石磙
文/刘德庆
在我老家的胡同口,常年静卧着一个石磙,从我记事起,它已经在那里了,据四爷爷仲文公说,垒完院墙搁那里的,也不知有多少年了。
它浑圆中还带有棱角的身躯,饱经沧桑;粗糙的灰红色表面,起伏不平,彰显着它经历的岁月;质地坚硬的材质,应有几百斤吧?说起来它已经不是完整的石磙了,它的一头少了一个大大的角,呈现出残缺的形状,仿佛诉说着它坎坷的不平凡的一生。
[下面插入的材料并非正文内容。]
Proteasomal Pup-dependent pathway in Corynebacterium crudilactis

Class: Protein degradation. Proteins placed by automatic annotation (unreviewed entries).

Other members. Genes: pafA (ccrud_07250, A0A172QTK2), pup (ccrud_07255, A0A172QXF7)
Pathway: Fatty acid degradation - Duganella zoogloeoides
KEGG pathway dzo00071
Organism: Duganella zoogloeoides (Prokaryotes > Bacteria > Betaproteobacteria > Duganella)
Class: Metabolism > Lipid metabolism

## beta-Oxidation (module M00087, partly present)
(1) Palmitoyl-CoA => trans-Hexadec-2-enoyl-CoA. Palmitoyl-CoA + FAD <=> trans-Hexadec-2-enoyl-CoA + FADH2 (R01279, EC 1.3.8.7, 1.3.99.-). Catalysed by acyl-CoA dehydrogenase: SR858_19755; acyl-CoA dehydrogenase: SR858_12765.
(2) trans-Hexadec-2-enoyl-CoA <=> (S)-3-Hydroxyhexadecanoyl-CoA. Reaction R04738. No gene of this genome is placed on this step.
(3) (S)-3-Hydroxyhexadecanoyl-CoA <=> 3-Oxopalmitoyl-CoA. (S)-3-Hydroxyhexadecanoyl-CoA + NAD+ <=> 3-Oxopalmitoyl-CoA + NADH + H+ (R04737, EC 1.1.1.35). Catalysed by 3-hydroxyacyl-CoA dehydrogenase: SR858_13060, SR858_23690.
(4) 3-Oxopalmitoyl-CoA <=> Tetradecanoyl-CoA + Acetyl-CoA. Tetradecanoyl-CoA + Acetyl-CoA <=> CoA + 3-Oxopalmitoyl-CoA (R03991, EC 2.3.1.16). Catalysed by acetyl-CoA acyltransferase: SR858_23685.
(5) Tetradecanoyl-CoA => trans-Tetradec-2-enoyl-CoA. Tetradecanoyl-CoA + FAD <=> trans-Tetradec-2-enoyl-CoA + FADH2 (R03990, EC 1.3.8.7, 1.3.99.-). Catalysed by acyl-CoA dehydrogenase: SR858_19755; acyl-CoA dehydrogenase: SR858_12765.
(6) trans-Tetradec-2-enoyl-CoA <=> (S)-3-Hydroxytetradecanoyl-CoA. Reaction R04740. No gene of this genome is placed on this step.
(7) (S)-3-Hydroxytetradecanoyl-CoA <=> 3-Oxotetradecanoyl-CoA. (S)-3-Hydroxytetradecanoyl-CoA + NAD+ <=> 3-Oxotetradecanoyl-CoA + NADH (R04739, EC 1.1.1.35). Catalysed by 3-hydroxyacyl-CoA dehydrogenase: SR858_13060, SR858_23690.
(8) 3-Oxotetradecanoyl-CoA <=> Lauroyl-CoA + Acetyl-CoA. Lauroyl-CoA + Acetyl-CoA <=> CoA + 3-Oxotetradecanoyl-CoA (R03858, EC 2.3.1.16). Catalysed by acetyl-CoA acyltransferase: SR858_23685.
(9) Lauroyl-CoA => 2-trans-Dodecenoyl-CoA. Lauroyl-CoA + FAD <=> 2-trans-Dodecenoyl-CoA + FADH2 (R03857, EC 1.3.8.7, 1.3.99.-). Catalysed by acyl-CoA dehydrogenase: SR858_19755; acyl-CoA dehydrogenase: SR858_12765.
(10) 2-trans-Dodecenoyl-CoA <=> (S)-3-Hydroxydodecanoyl-CoA. Reaction R04170. No gene of this genome is placed on this step.
(11) (S)-3-Hydroxydodecanoyl-CoA <=> 3-Oxododecanoyl-CoA. (S)-3-Hydroxydodecanoyl-CoA + NAD+ <=> 3-Oxododecanoyl-CoA + NADH + H+ (R04741, EC 1.1.1.35). Catalysed by 3-hydroxyacyl-CoA dehydrogenase: SR858_13060, SR858_23690.
(12) 3-Oxododecanoyl-CoA <=> Decanoyl-CoA + Acetyl-CoA. Decanoyl-CoA + Acetyl-CoA <=> CoA + 3-Oxododecanoyl-CoA (R04742, EC 2.3.1.16). Catalysed by acetyl-CoA acyltransferase: SR858_23685.
(13) Decanoyl-CoA => trans-Dec-2-enoyl-CoA. Decanoyl-CoA + FAD <=> trans-Dec-2-enoyl-CoA + FADH2 (R04754, EC 1.3.8.7, 1.3.99.-). Catalysed by acyl-CoA dehydrogenase: SR858_19755; acyl-CoA dehydrogenase: SR858_12765.
(14) trans-Dec-2-enoyl-CoA <=> (S)-Hydroxydecanoyl-CoA. Reaction R04744. No gene of this genome is placed on this step.
(15) (S)-Hydroxydecanoyl-CoA <=> 3-Oxodecanoyl-CoA. (S)-Hydroxydecanoyl-CoA + NAD+ <=> 3-Oxodecanoyl-CoA + NADH + H+ (R04743, EC 1.1.1.35). Catalysed by 3-hydroxyacyl-CoA dehydrogenase: SR858_13060, SR858_23690.
(16) 3-Oxodecanoyl-CoA <=> Octanoyl-CoA + Acetyl-CoA. Octanoyl-CoA + Acetyl-CoA <=> CoA + 3-Oxodecanoyl-CoA (R03778, EC 2.3.1.16). Catalysed by acetyl-CoA acyltransferase: SR858_23685.
(17) Octanoyl-CoA => trans-Oct-2-enoyl-CoA. Octanoyl-CoA + FAD <=> trans-Oct-2-enoyl-CoA + FADH2 (R03777, EC 1.3.8.7, 1.3.99.-). Catalysed by acyl-CoA dehydrogenase: SR858_19755; acyl-CoA dehydrogenase: SR858_12765.
(18) trans-Oct-2-enoyl-CoA <=> (S)-3-Hydroxyoctanoyl-CoA. Reaction R04746. No gene of this genome is placed on this step.
(19) (S)-3-Hydroxyoctanoyl-CoA <=> 3-Oxooctanoyl-CoA. (S)-3-Hydroxyoctanoyl-CoA + NAD+ <=> 3-Oxooctanoyl-CoA + NADH + H+ (R04745, EC 1.1.1.35). Catalysed by 3-hydroxyacyl-CoA dehydrogenase: SR858_13060, SR858_23690.
(20) 3-Oxooctanoyl-CoA <=> Hexanoyl-CoA + Acetyl-CoA. Hexanoyl-CoA + Acetyl-CoA <=> CoA + 3-Oxooctanoyl-CoA (R04747, EC 2.3.1.16). Catalysed by acetyl-CoA acyltransferase: SR858_23685.
(21) Hexanoyl-CoA => trans-Hex-2-enoyl-CoA. Hexanoyl-CoA + FAD <=> trans-Hex-2-enoyl-CoA + FADH2 (R04751, EC 1.3.8.1, 1.3.8.7, 1.3.99.-). Catalysed by butyryl-CoA dehydrogenase: SR858_26765; acyl-CoA dehydrogenase: SR858_19755; acyl-CoA dehydrogenase: SR858_12765.
(22) trans-Hex-2-enoyl-CoA <=> (S)-Hydroxyhexanoyl-CoA. Reaction R04749. No gene of this genome is placed on this step.
(23) (S)-Hydroxyhexanoyl-CoA <=> 3-Oxohexanoyl-CoA. (S)-Hydroxyhexanoyl-CoA + NAD+ <=> 3-Oxohexanoyl-CoA + NADH + H+ (R04748, EC 1.1.1.35). Catalysed by 3-hydroxyacyl-CoA dehydrogenase: SR858_13060, SR858_23690.
(24) 3-Oxohexanoyl-CoA <=> Butanoyl-CoA + Acetyl-CoA. Acetyl-CoA + Butanoyl-CoA <=> CoA + 3-Oxohexanoyl-CoA (R01177, EC 2.3.1.16, 2.3.1.9). Catalysed by acetyl-CoA C-acetyltransferase: SR858_25730, SR858_26775; acetyl-CoA acyltransferase: SR858_23685.
(25) Butanoyl-CoA => Crotonoyl-CoA. Butanoyl-CoA + FAD <=> FADH2 + Crotonoyl-CoA (R01175, EC 1.3.8.1, 1.3.8.7, 1.3.99.-). Catalysed by butyryl-CoA dehydrogenase: SR858_26765; acyl-CoA dehydrogenase: SR858_19755; acyl-CoA dehydrogenase: SR858_12765.
(26) Crotonoyl-CoA <=> (S)-3-Hydroxybutanoyl-CoA. Reaction R03026. No gene of this genome is placed on this step.
(27) (S)-3-Hydroxybutanoyl-CoA <=> Acetoacetyl-CoA. (S)-3-Hydroxybutanoyl-CoA + NAD+ <=> Acetoacetyl-CoA + NADH + H+ (R01975, EC 1.1.1.35). Catalysed by 3-hydroxyacyl-CoA dehydrogenase: SR858_13060, SR858_23690.
(28) Acetoacetyl-CoA <=> Acetyl-CoA. 2 Acetyl-CoA <=> CoA + Acetoacetyl-CoA (R00238, EC 2.3.1.16, 2.3.1.9). Catalysed by acetyl-CoA C-acetyltransferase: SR858_25730, SR858_26775; acetyl-CoA acyltransferase: SR858_23685.

## Further reactions
Hexadecanoic acid <=> Palmitoyl-CoA. ATP + Hexadecanoic acid + CoA <=> AMP + Palmitoyl-CoA + Diphosphate (R01280, EC 6.2.1.3). Catalysed by long-chain-fatty-acid---CoA ligase: SR858_00125, SR858_00130.
Glutaryl-CoA => Crotonoyl-CoA. Glutaryl-CoA + FAD <=> FADH2 + Crotonoyl-CoA + CO2 (R02487, EC 1.3.8.6). Catalysed by glutaryl-CoA dehydrogenase: SR858_01350.
Primary alcohol <=> Aldehyde. Primary alcohol + NAD+ <=> Aldehyde + NADH + H+ (R00623, EC 1.1.1.1). Catalysed by S-(hydroxymethyl)glutathione dehydrogenase / alcohol dehydrogenase: SR858_02575, SR858_13470.
Aldehyde <=> Fatty acid. Aldehyde + NAD+ + H2O <=> Fatty acid + NADH + H+ (R00631, EC 1.2.1.3). Catalysed by aldehyde dehydrogenase (NAD+): SR858_21480.

## Modules complete in this genome
beta-Oxidation, acyl-CoA synthesis (M00086)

在农村,石磙的主要用途,就是夏季麦子收割回家后,滚场轧麦子了,它是使麦粒与麦穗分离的有效工具。石磙是当年卖场里的主角,它上场工作时的程序还很隆重,首先得给它安装上磙架子。石磙架子,多用木头做成,取四块宽厚的木头,一米左右,搭置成四方形,恰好套在石磙上。石磙的两头,中间都有凿好的石眼,再用两个铁棍,固定在石磙与架子之间,这样第一项工作就完成了。然后,在石磙的前方套上两个牲畜,就可以在麦场里反复转圈碾压麦子了。
这时的石磙在牲畜的牵引下,飞速转动,跳跃前行,为人们跳着丰收的舞蹈;它还不时的发出“吱吱咯咯”的响声,那是石磙与架子摩擦发出的声音,也似乎是唱起的一首首劳动的赞歌。这时的麦粒不堪忍受石磙一遍一遍的折磨,纷纷自动脱离麦穗,等待颗粒归仓了。这是一年当中石磙最风光时候,这个时候,全村的石磙都滚动起来,比赛着,起劲的为人们奉献着自己的能量。
我家的这个石磙不知是在什么时候受到了重创,造成了它不完整的身躯,已经不能冲锋陷阵,驰骋麦场了。在完成它光荣的使命后,只能抱憾离岗退休了。
它静静的卧在我的胡同口,看着川流不息的人们,黑头发离去了,白头发回来了;它看着牙牙学语的小孩子,转眼间已长大成人了;它看着村子里泥土路,不知不觉变成柏油路了,每条胡同道也全部硬化了;低矮的破烂不堪的老屋,也在各种机械的轰鸣声中换成高高的楼房了。
它静静地卧在那里,小孩子有时在它身上爬来爬去,跳上跳下;有时还在它的身后,玩起了捉迷藏的游戏;下学早了,开不了大门,有的孩子干脆用它当起了书桌,写起了作业;还有人曾站在它的身上眺望着远方,等待尚未回家的亲人;“嚓嚓,嚓嚓……”这是收工的乡亲在它身上打磨劳动工具的声音,那些用钝了的铁锨,用折了的镢头,放锈了的镰刀经过它的加工,会更加顺手好使;夕阳西下,劳累了一天的人们,走到它的跟前,会顺势坐在它的身上,聊着天,说着笑,享受着一天中惬意的时光;小狗子在它身旁走过来,还不忘蹭一蹭满是泥土身子,找一找被按摩的感觉……
它静静地卧在那里,春天来了,一阵风过,大地送它一身土;夏天到了,天空倾斜下一场场大雨,又为它洗净污浊的身子;秋天一身泥巴,似乎为它扮起了彩妆;冬天飘舞的雪花,好像给它戴起了高高的帽子,穿上了厚厚的白色棉衣。
石磙啊,它静静地卧在那里,丑陋不堪,不曾介意人们已把它忘记,但它却是蓦然回眸时,一段难忘的青涩岁月,也曾是怀念故土时,一些尘封已久的记忆,更是深埋心底的,一丝挥不去的,抹不去的缕缕乡愁。